On Sunday, January 31, 2016 at 10:11:47 PM UTC-5, wrote:
On Sun, 31 Jan 2016 19:42:19 -0500, Stormin Mormon
wrote:

On 1/31/2016 7:12 PM, Dean Hoffman wrote:
On Sun, 31 Jan 2016 14:37:44 -0600, Stormin Mormon
wrote:

On 1/31/2016 11:06 AM, wrote:



Trader summed it up nicely. If you have the polarity swapped on your
toaster, the switch is opening the neutral and when you stick the fork
in there to get the bagel out, it will light you up.


That Stormin guy said much the same. The toaster
shell should either be isolated, or grounded.

I read once toaster shells aren't grounded because of
what could happen if people hit the heating element pushing
the toast down. Forks? Knives?



Could be isolated. I've never put a VOM on a
toaster, might do that some day for raw
excitement. My toaster has two wire cord and
plug, so the shell is probably isolated. Does
anyone have a three wire corded toaster to test?
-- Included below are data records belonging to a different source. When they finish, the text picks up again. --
Cardiolipin Biosynthesis CL(18:1(9Z)/22:5(7Z,10Z,13Z,16Z,19Z)/22:5(4Z,7Z,10Z,13Z,16Z)/16:1(9Z)) (SMP0079411, PW080427)

Organism: Bos taurus
Category: Metabolic

Summary
Cardiolipin (CL) is an important component of the inner mitochondrial membrane where it constitutes about 20% of the total lipid composition. It is essential for the optimal function of numerous enzymes that are involved in mitochondrial energy metabolism. (Wikipedia) Cardiolipin biosynthesis occurs mainly in the mitochondria, but there also exists an alternative synthesis route for CDP-diacylglycerol that takes place in the endoplasmic reticulum. This second route may supplement this pathway. All membrane-localized enzymes are coloured dark green in the image. First, dihydroxyacetone phosphate (or glycerone phosphate) from glycolysis is used by the cytosolic enzyme glycerol-3-phosphate dehydrogenase [NAD(+)] to synthesize sn-glycerol 3-phosphate. Second, the mitochondrial outer membrane enzyme glycerol-3-phosphate acyltransferase esterifies an acyl-group to the sn-1 position of sn-glycerol 3-phosphate to form 1-acyl-sn-glycerol 3-phosphate (lysophosphatidic acid or LPA). Third, the enzyme 1-acyl-sn-glycerol-3-phosphate acyltransferase converts LPA into phosphatidic acid (PA or 1,2-diacyl-sn-glycerol 3-phosphate) by esterifying an acyl-group to the sn-2 position of the glycerol backbone. PA is then transferred to the inner mitochondrial membrane to continue cardiolipin synthesis. Fourth, magnesium-dependent phosphatidate cytidylyltransferase catalyzes the conversion of PA into CDP-diacylglycerol. Fifth, CDP-diacylglycerol--glycerol-3-phosphate 3-phosphatidyltransferase synthesizes phosphatidylglycerophosphate (PGP). Sixth, phosphatidylglycerophosphatase and protein-tyrosine phosphatase dephosphorylates PGP to form phosphatidylglycerol (PG). Last, cardiolipin synthase catalyzes the synthesis of cardiolipin by transferring a phosphatidyl group from a second CDP-diacylglycerol to PG. It requires a divalent metal cation cofactor.

Reactions
1. NADH + Dihydroxyacetone phosphate + Hydrogen Ion => NAD + Glycerol 3-phosphate; enzyme: Glycerol-3-phosphate dehydrogenase [NAD(+)], cytoplasmic (GPD1)
2. Oleoyl-CoA + Glycerol 3-phosphate => Coenzyme A + LPA(18:1(9Z)/0:0); enzyme: Dihydroxyacetone phosphate acyltransferase (GNPAT)
3. Clupanodonoyl-CoA + LPA(18:1(9Z)/0:0) => Coenzyme A + PA(18:1(9Z)/22:5(7Z,10Z,13Z,16Z,19Z)); enzyme: 1-acyl-sn-glycerol-3-phosphate acyltransferase delta (AGPAT4)
4. Transport: PA(18:1(9Z)/22:5(7Z,10Z,13Z,16Z,19Z)) [Mitochondrial Outer Membrane] => PA(18:1(9Z)/22:5(7Z,10Z,13Z,16Z,19Z)) [Mitochondrial Inner Membrane]
5. Cytidine triphosphate + PA(18:1(9Z)/22:5(7Z,10Z,13Z,16Z,19Z)) => CDP-DG(18:1(9Z)/22:5(7Z,10Z,13Z,16Z,19Z)) + Pyrophosphate; enzyme: Phosphatidate cytidylyltransferase 2 (CDS2); EC 2.7.7.41
6. CDP-DG(18:1(9Z)/22:5(7Z,10Z,13Z,16Z,19Z)) + Glycerol 3-phosphate => Cytidine monophosphate + PGP(18:1(9Z)/22:5(7Z,10Z,13Z,16Z,19Z)); enzyme: CDP-diacylglycerol--glycerol-3-phosphate 3-phosphatidyltransferase, mitochondrial (PGS1); EC 2.7.8.5
7. Water + PGP(18:1(9Z)/22:5(7Z,10Z,13Z,16Z,19Z)) => PG(18:1(9Z)/22:5(7Z,10Z,13Z,16Z,19Z)) + Phosphate; enzyme: Protein tyrosine phosphatase, mitochondrial 1 (PTPMT1)
8. CDP-DG(22:5(4Z,7Z,10Z,13Z,16Z)/16:1(9Z)) + PG(18:1(9Z)/22:5(7Z,10Z,13Z,16Z,19Z)) => Cytidine monophosphate + CL(18:1(9Z)/22:5(7Z,10Z,13Z,16Z,19Z)/22:5(4Z,7Z,10Z,13Z,16Z)/16:1(9Z)); enzyme: CRLS1 protein (CRLS1)

Linked pathways
Glycolysis via Dihydroxyacetone phosphate

Proteins
Glycerol-3-phosphate dehydrogenase [NAD(+)], cytoplasmic (GPD1, Q5EA88); Phosphatidate cytidylyltransferase 2 (CDS2, A0JNC1); Dihydroxyacetone phosphate acyltransferase (GNPAT, A4IF87); CDP-diacylglycerol--glycerol-3-phosphate 3-phosphatidyltransferase, mitochondrial (PGS1, Q2KJ28); CRLS1 protein (CRLS1, A5PJS7); Protein tyrosine phosphatase, mitochondrial 1 (PTPMT1, Q2NKZ7); 1-acyl-sn-glycerol-3-phosphate acyltransferase delta (AGPAT4, Q5E9R2)

Metabolites
CDP-DG(18:1(9Z)/22:5(7Z,10Z,13Z,16Z,19Z)); CDP-DG(22:5(4Z,7Z,10Z,13Z,16Z)/16:1(9Z)); CL(18:1(9Z)/22:5(7Z,10Z,13Z,16Z,19Z)/22:5(4Z,7Z,10Z,13Z,16Z)/16:1(9Z)); Clupanodonoyl-CoA; Coenzyme A; Cytidine monophosphate; Cytidine triphosphate; Dihydroxyacetone phosphate; Glycerol 3-phosphate; Hydrogen Ion; LPA(18:1(9Z)/0:0); NAD; NADH; Oleoyl-CoA; PA(18:1(9Z)/22:5(7Z,10Z,13Z,16Z,19Z)); PG(18:1(9Z)/22:5(7Z,10Z,13Z,16Z,19Z)); PGP(18:1(9Z)/22:5(7Z,10Z,13Z,16Z,19Z)); Phosphate; Pyrophosphate; Water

With the possible exception of a commercial unit I don't think there
has been a grounded toaster sold in North America in over 40 years -
and I have NEVER seen one that was not isolated from the factory..
Some of the better ones even switched both wires years ago.


Does switching both wires increase the chance of GFCI's tripping?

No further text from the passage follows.